PharmExec Blog

What Happens When the Pharmaceutical Supply Chain Goes Global?

A report by PwC on managing the global supply chain—based on a survey of industry  executives around the globe—provides a road map for achieving real-time control over the supply chain, as well as a call to action for better collaboration with suppliers, distributors, shippers and regulators.

Global pharmaceutical outsourcing has become increasingly prevalent, but is creating a complex and risky supply chain environment that has pharmaceutical and life sciences executives on high alert, according to a major study co-sponsored by PwC and published by Axendia, a life science and healthcare analyst firm. In the report, 50 percent of pharmaceutical and life sciences executives surveyed said they see raw materials sourced outside of the US as the greatest vulnerability to the supply chain, and 61 percent view contaminated or nonconforming raw materials as the top threat in the next five years.

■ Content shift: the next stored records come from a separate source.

TBCC, FBXW10, IMPACT, RTL8B, FOXA3, SPEG, DGCR8, TENT5A, CEBPB, PRR16, CCDC158, ATG4C, SLC17A3, CMKLR1, ZNF135, DHDDS, TSPAN7, C11ORF48, ARMC2, UCN3, ALG10, SRPX, VWA3B, NSUN7, TP53RK,
TMEM167B, SMCR8, METTL15, MPZL3, NSMAF, MOXD1, RBPJ, TMED9, ROBO3, COQ2, BCR, RTTN, GDAP2, PTK6, CYREN, UCKL1, RRM2, OXGR1, CD96, LGALSL, RPL36, PDE9A, PLEKHM2, F2, PREB,
DDAH2, ZSCAN32, DENND2D, DYSF, VARS1, TREM1, CNST, THAP4, TMEM150C, ZNF700, ZNF808, APOC1, GSK3A, FNDC1, WNT2, ASB14, COX6C, RIC8A, AKAP19, SLC25A39, RNF212, OAT, COL4A1, MVD, MAP1S,
RADX, RCBTB1, CELF1, COPB1, GABBR1, NDUFA8, FBXW2, RPS6KA1, RBBP9, CXCL12, CCDC186, AACS, PPP1R3E, HMGCLL1, FUNDC1, ZFP41, NDUFS1, TACC2, OSTF1, DCHS1, TRIM17, GPRASP3, COL12A1, ZNF721, PLXNB2,
HNRNPLL, MRAP2, PER1, LOC100288332, GYG1, SIT1, SIGLEC10, OR7C2, TANC1, SSMEM1, PMEPA1, AFAP1L1, DHX32, SPECC1L, CYP2U1, TTLL1, MMP25, PROX2, C1orf52, HNRNPUL2, VDAC1, TMEM273, SLC51A, EPN2, PFDN1,
FBXO33, NUDT17, TTF1, TBL1X, MRPL34, ETNK1, SLX9, CALML6, MPZL1, HEATR5B, PLG, DNAJC18, MT-ND6, NOMO1, FAM149A, RPL26, TOP1MT, MACROD1, SUPT16H, EMP1, TAF6L, GPM6A, CLASP2, SLC39A3, GON7,
LRRC41, AHDC1, TRIP13, AHCYL2, JUNB, PIAS4, MSH2, DCTN3, CCR6, HACD4, ERICH6B, KDM5C, NEIL2, RNF213, CAVIN3, SWSAP1, SPTBN5, RASAL2, CSKMT, RHOU, MRPS5, RETNLB, LAPTM5, UBXN10, SERPINI1,
BLTP1, NDFIP1, AIFM3, STN1, CDC5L, TRABD2A, ERBB2, IGSF1, SLC43A2, STON2, RNF148, YBEY, CATSPERG, PRAMEF7, LGALS7B, MFAP5, DCAF6, ZCWPW2, DAAM2, TINAG, PHAX, THAP7, TMEM144, TBXAS1, ENO3,
RAB1A, SHPRH, RFTN2, ZNF267, AKAP8, MAP2, ARG1, IFNA4, VEZF1, LAMP3, EXOSC7, ZNF875, SRPK3, PNPLA4, AKAP1, ZKSCAN1, GCH1, NMNAT3, IL2, MEGF9, HHEX, MMRN1, LIMD2, CLK3, NEBL,
SHLD2, ZNF503, INSRR, ABCA3, ATRIP, DDTL, MT1H, ETS1, PBX3, GSTZ1, TMEM150A, DLG5, PLVAP, GMPPB, ALDH6A1, CYTH3, GPATCH2, VASH1, DLG2, GPR152, PABPC1, GNG7, ULK4, MRPL49, PRPF18,
ACBD6, ABCA9, LPIN1, CDKN3, ZNF772, NR1I3, AKAP6, FAM76B, A4D104, ADCY2, RGS11, FKBP15, NDNF, COL3A1, TRA2A, PRPH, RBM46, MPHOSPH9, RPL22, YP021, DMD, ZNF394, PRPSAP2, SPRR4, SCAND1,
RBM39, SFT2D3, DNAJC17, NBPF6, TUBG2, DCTN6, RANBP17, SACK1D, NT5DC1, GORASP2, DDX31, KDM6A, OR5T1, ADI1, PRM2, VIRMA, NAIP, ASAP3, JARID2, MLYCD, LONP2, DHX57, ANKS6, NDUFAF2, DENR,
SECISBP2, SLC12A4, NACC2, HSD11B2, CH25H, MUC4, FAM204A, TCEAL9, PPP1R15A, PIN1, SHANK3, KCTD8, SIM1, PDE1C, TMEM74, AFAP1L2, XPO5, NT5DC4, LEPR, HEPH, TXN, CCS, XKR6, MLEC, CENPK,
YOD1, PRMT2, ZNF397, RNF8, MED25, CDIPT, SINHCAF, CLBA1, WNT16, CHD1L, DTD1, PTGDS, SRA1, C19orf33, DOCK2, NOC2L, HMBOX1, FHL3, FN3K, ZNF428, PHF21A, TMEM140, CNOT1, ADHFE1, SMIM20,
PGM3, RAB19, SUMF1, PDE6B, PDCL2, TTC31, CCSAP, CC2D2A, ELN, APOBEC3A, GTF2A1, INTS2, PPARGC1B, PPDPF, ANP32A, MXD3, ZNF789, CNN1, MADD, ITGB3BP, HSPB8, PTPA, SLBP, NFATC4, DNAH12,
LLGL1, ZBED5, CMTM2, CDC50A, SLITRK3, KIFC3, RIPK3, ASB17, SLC30A5, DNAAF10, OR5L2, HBG2, PHYH, RYR2, NMNAT2, RGP1, MBD1, SELENOT, CACNB1, REP15, H2AC19, SEL1L3, FEZF2, TSR1, SGSM3,
RLBP1, ETFB, IRF2BP2, STRBP, SLC4A2, PVALB, CHST5, TTC39C, CPAP, UCP3, APH1B, LDOC1, ATP6V1H, MAPK13, SLC41A1, MS4A14, OR5T2, WDR26, DTHD1, DNAL1, SOST, TTC33, ATP23, LILRB4, NABP1,
CAV2, KCNA4, POLR2H, TWNK, EIF1AX, WNT2B, TMEM131, SCEL, SART3, KLF2, DDIT4, PLET1, SLC27A2, SENP5, THNSL2, ZNF341, ELAVL1, ARF5, LCLAT1, MN1, RECK, ENTPD3, TMEM62, VPS54, GAPDH,
RPL7A, CD209, GOLGA8A, MET, METTL24, HDAC3, NDUFS7, RPS6KC1, SQSTM1, ZNF837, CLPSL2, MPI, AK2, ADAM29, KLHL31, FAM81B, E7EPV4, SNAI3, ZKSCAN4, RECQL5, RBM22, SUSD1, RAB17, CDHR1, IFITM1,
VMP1, TMEM120B, FMO1, TTYH3, HYDIN, FZD8, KPNA4, FCHSD2, NFE2L1, PGAP4, SMYD5, DLAT, RYR3, DEDD, IL17RA, VEGFB, SLC38A6, METTL3, SEC61A2, STYX, CAPRIN2, ZNF197, EGFR, COTL1, ATP5F1C,
OTUD4, MT1G, LDHAL6A, LGALS9, CFAP107, ZFAND2B, FBXO22, SPANXB1, MMP9, CCL4L1, CAPG, AFTPH, FAM234B, TFEB, TYW5, ARHGAP31, POC5, ERMARD, MYL2, LPAR2, DAB2IP, MRPS10, NT5M, LRRC27, PLAAT3,
SUCO, CFAP36, MEST, GTPBP10, MRPL51, CSH1, ZMIZ1, POGLUT3, CCDC6, UTP6, DLEC1, IFNA5, ADGRL4, CLMN, HSPB1, IRF1, FHIP2B, TUBA3C, AL137798, CA11, SIAH2, COPS2, PDE3B, KNTC1, SYT17,
INTS15, GSTA4, AMPD3, CYCS, PPP1R36, SCOC, UFSP2, MRPL40, SDAD1, CD34, NPY1R, TRIM71, TMBIM6, HTR2C, ZNF366, DOHH, PPIA, PRMT2IP, CROT, GLG1, HPS1, SERTAD3, MYADM, RRP15, NAA35,
DEPP1, REEP4, GALNT12, HEATR9, LENG8, GPR137C, C6orf120, ZNF852, METTL26, TMEM40, NECAP2, MMP16, LMOD3, LMX1A, PTBP2, CRAMP1, TTC32, ZNF404, GAMT, CCN5, ARFGEF2, PCOLCE, AZGP1, GJA1, TRPM2,
LTB4R, CLEC7A, SNAP23, KLHDC8B, AMY2A, IRF7, PPP1R27, PSMA3, VNN2, DDX19B, UBR1, ETV1, CRNKL1, GSG1L, SSTR1, PHC3, BICC1, ZNF764, YWHAH, B3GAT3, CFAP300, ZNF43, PPARGC1A, CYLC1, EFR3A,
CD3G, AP1S3, LRRC61, SERINC1, SLC6A4, TMPRSS11A, TMEM187, UBE2L3, MPP3, RNF139, KLHL36, ATP11A, TBL3, H4C8, DYNC1H1, KCNA10, SND1, WDR72, NUP88, TJAP1, MYH7B, EIF5A, POTEB, MNMIP1, GCHFR,
EIF4B, ARHGAP10, GFPT1, FAM228B, GALNT7, RAD51, TSNAXIP1, KDSR, POMZP3, CRISPLD1, METTL8, MYBPH, PNPLA5, UBA2, PTGR3, TSPAN15, PRMT5, MOSPD1, ACSF3, RPL8, ANKRD46, ELOVL5, PYM1, MTOR, CDC34,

According to the report, titled “Achieving Global Supply Chain Visibility, Control & Collaboration in Life Sciences: Business Imperative, Regulatory Necessity,” the emerging economies of China, India, Mexico, and Brazil are becoming the most attractive places in which to sell medicines. In the drive to lower costs, these countries also are playing a more prominent role in the manufacturing and sourcing process. Yet, outsourcing drug development to manufacturers in developing nations carries significant operational risks. Moreover, it is more difficult to manufacture and distribute biologics, which are more sensitive to the elements, than chemical entities. Against this backdrop, Axendia’s survey of 112 industry executives from pharmaceuticals, medical devices, and biotechnology companies around the globe found:

• Ninety-four percent said global product sales outside of the US will be increasing in the next few years, while 78 percent said global sourcing outside of the US will be increasing, followed by 76 percent who said their global manufacturing outside of the US will be increasing.

• Threats that were considered limited or small scale as few as 10 years ago, such as drug counterfeiting and illegal product diversions, are becoming major concerns, with 44 percent and 35 percent of industry executives, respectively, citing them as business risks in the next five years.

• Visibility into the supply chain is primarily based on “snapshots in time,” with little sharing of common practices and information. Seventy-seven percent of industry executives stated that the primary method used to gain visibility into their suppliers’ practices is a periodic audit. Only 25 percent stated that they share common practices and information with suppliers and only 3 percent have access to suppliers’ data in real time.

• When asked about their ability to gain global visibility into the supply chain, including accessing data from multiple locations and sites to provide a global view, 66 percent said although they can do it, the procedures are still primitive; most need to manually aggregate the data.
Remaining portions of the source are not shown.